La gaita mirandesa no toca para ser escuchada en silencio: nació para mover cuerpos, marcar el paso de los danzantes y cubrir el ruido de las fiestas al aire libre. Es música de función, no de concierto — y es en esa función donde sobrevive.
Esta dimensión colectiva inscribe la gaita en el mismo universo cultural que distingue a la Tierra de Miranda, territorio donde se habla la lengua mirandesa, segundo idioma oficial de Portugal, y donde perduran rituales únicos. La gaita pertenece así a un conjunto coherente de expresiones locales, tan singulares como el paisaje de Miranda do Douro que las guarda.
Del umbral de la extinción al renacimiento
Durante el siglo XX, la tradición casi se extinguió. La emigración —hacia Brasil y Francia—, el despoblamiento de las aldeas y la competencia de instrumentos como la concertina redujeron drásticamente el número de gaiteros. Correspondió a etnógrafos y antropólogos, con especial mención de Ernesto Veiga de Oliveira a partir de los años sesenta, documentar el repertorio y los últimos constructores antes de que el saber desapareciera.
El punto de inflexión llegó en 2007, con el Primer Congreso Internacional de la Gaita de Fuelle Mirandesa, celebrado en Miranda do Douro, que fijó la designación correcta del instrumento y lanzó el lema «ni una fiesta más sin gaita». Desde entonces, el número de practicantes ha crecido de forma notable, sostenido por escuelas, talleres de construcción y grupos jóvenes. La gaita se suma, de este modo, a otras familias del sonido tradicional portugués —de los cordófonos tradicionales a las músicas rituales del interior— en un patrimonio cultural inmaterial en el que la memoria sigue viviendo en la práctica de las comunidades, y no en archivos.
Preguntas frecuentes
- ¿Qué es la gaita de fuelle mirandesa?
- Es un aerófono de lengüeta doble, alimentado por un fuelle de piel de cabrito, característico de la Tierra de Miranda, en Trás-os-Montes. Se compone de un puntero cónico donde se ejecuta la melodía, un bordón grave que suena de forma continua y un soplete por el que el tañedor insufla el aire, siendo uno de los ejemplares más arcaicos de este tipo de instrumento en Europa.

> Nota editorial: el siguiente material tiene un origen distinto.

EMBL GEMs Endozoicomonas numazuensis DSM 25634: Anaplerotic Reactions
Organism: Endozoicomonas numazuensis DSM 25634
7 reactions and 9 genes.
The model file names no subsystems; reactions are grouped by the subsystem or pathway that their identifiers have in BiGG, VMH, KEGG or MetaCyc.

- Isocitrate => Glyoxylate + Succinate in the cytosol. Isocitrate lyase (EC 4.1.3.1), encoded by WP_034836597.1 or WP_051786553.1.
- Acetyl-CoA + Glyoxylate + H2O => CoA + H+ + L-Malate in the cytosol. Malate synthase (EC 2.3.3.9), encoded by WP_034842747.1.
- L-Malate + NAD+ => CO2 + NADH + Pyruvate in the cytosol. Malic enzyme (NAD) (EC 1.1.1.39), encoded by WP_034832449.1 or WP_034835717.1.
- H2O + Diphosphate => H+ + 2 Phosphate in the cytosol. Inorganic diphosphatase (EC 3.6.1.1), encoded by WP_034832402.1 or WP_034834674.1.
- H2O + Inorganic triphosphate => H+ + Phosphate + Diphosphate in the cytosol. Inorganic triphosphatase (EC 3.6.1.25), encoded by WP_034834674.1.
- CO2 + H2O + Phosphoenolpyruvate => H+ + Oxaloacetate + Phosphate in the cytosol. Phosphoenolpyruvate carboxylase (EC 4.1.1.31), encoded by WP_034834030.1.
- ATP + Oxaloacetate => ADP + CO2 + Phosphoenolpyruvate in the cytosol. Phosphoenolpyruvate carboxykinase (EC 4.1.1.49), encoded by WP_051786073.1.

Genes: WP_034836597.1, WP_051786553.1, WP_034842747.1, WP_034832449.1, WP_034835717.1, WP_034832402.1, WP_034834674.1, WP_034834030.1, WP_051786073.1
# Protein biosynthesis > organelle machinery > plastidial ribosome > large ribosomal subunit proteome > component psRPL6

Organism: Eucalyptus grandis
Source: MapMan bin assignment (PLAZA 5.0)

Genes assigned to this bin (1):
- LOC104439704 (50S ribosomal protein L6, chloroplastic)

Identifier: 17.7.2.1.6
Parent terms: is a Protein biosynthesis > organelle machinery > plastidial ribosome > large ribosomal subunit proteome
Selenocompound metabolism - Roseovarius phycicola
KEGG pathway rphc00450
Organism: Roseovarius phycicola (Prokaryotes > Bacteria > Alphaproteobacteria > Roseovarius)
Only part of this genome's gene assignments is listed here.
Class: Metabolism > Metabolism of other amino acids

[Reactions]
  L-Selenocysteine => L-Alanine + Hydrogen selenide. L-Selenocysteine + Reduced acceptor <=> Hydrogen selenide + L-Alanine + Acceptor (R03599, EC 4.4.1.16). Catalysed by cysteine desulfurase / selenocysteine lyase: RZ517_10500.
  Selenate => Adenylyl selenate. ATP + Selenate <=> Diphosphate + Adenylyl selenate (R04929, EC 2.7.7.4). Catalysed by sulfate adenylyltransferase: RZ517_04830.
  L-Selenocysteine => L-Selenocystathionine. O-Phosphorylhomoserine + L-Selenocysteine <=> L-Selenocystathionine + Orthophosphate (R04944, EC 2.5.1.48). Catalysed by cystathionine gamma-synthase: RZ517_10990.
  L-Selenocystathionine => Selenohomocysteine. L-Selenocystathionine + H2O <=> Selenohomocysteine + Ammonia + Pyruvate (R04941, EC 4.4.1.13). Catalysed by cysteine-S-conjugate beta-lyase: RZ517_04645.
  Selenohomocysteine => L-Selenomethionine. Selenohomocysteine + 5-Methyltetrahydropteroyltri-L-glutamate <=> L-Selenomethionine + Tetrahydropteroyltri-L-glutamate (R09365, EC 2.1.1.13). Catalysed by 5-methyltetrahydrofolate--homocysteine methyltransferase: bmt (RZ517_09475), RZ517_09650.
  L-Selenomethionine => Selenomethionyl-tRNA(Met). ATP + L-Selenomethionine + tRNA(Met) <=> AMP + Diphosphate + Selenomethionyl-tRNA(Met) (R04773, EC 6.1.1.10). Catalysed by methionyl-tRNA synthetase: metG (RZ517_06205).
  L-Selenocysteine => L-Selenocystathionine. O-Succinyl-L-homoserine + L-Selenocysteine <=> L-Selenocystathionine + Succinate (R04946, EC 2.5.1.48). Catalysed by cystathionine gamma-synthase: RZ517_10990.
  Selenite => Hydrogen selenide. Hydrogen selenide + 3 NADP+ + 3 H2O <=> Selenite + 3 NADPH + 5 H+ (R03596, EC 1.8.1.9). Catalysed by thioredoxin reductase (NADPH): trxB (RZ517_04850).
  Methylselenic acid => Methaneselenol. 2 NADPH + 2 H+ + Methylselenic acid <=> 2 NADP+ + 2 H2O + Methaneselenol (R09372, EC 1.8.1.9). Catalysed by thioredoxin reductase (NADPH): trxB.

- ¿Dónde se toca la gaita mirandesa?
- Sobre todo en la Tierra de Miranda, en los municipios de Miranda do Douro, Vimioso y Mogadouro, en el distrito de Bragança, territorio donde se habla la lengua mirandesa. Acompaña tradicionalmente a los pauliteiros, las romerías y las fiestas rituales de la región.
- ¿Qué relación tiene con los pauliteiros de Miranda?
- El gaitero (gaiteiro) es, por excelencia, el músico que acompaña las danzas de los pauliteiros, tocando los lhaços — las melodías rituales sobre las que los danzantes golpean los palos. Junto con la caja y el bombo, la gaita proporciona el soporte sonoro de estas danzas guerreras.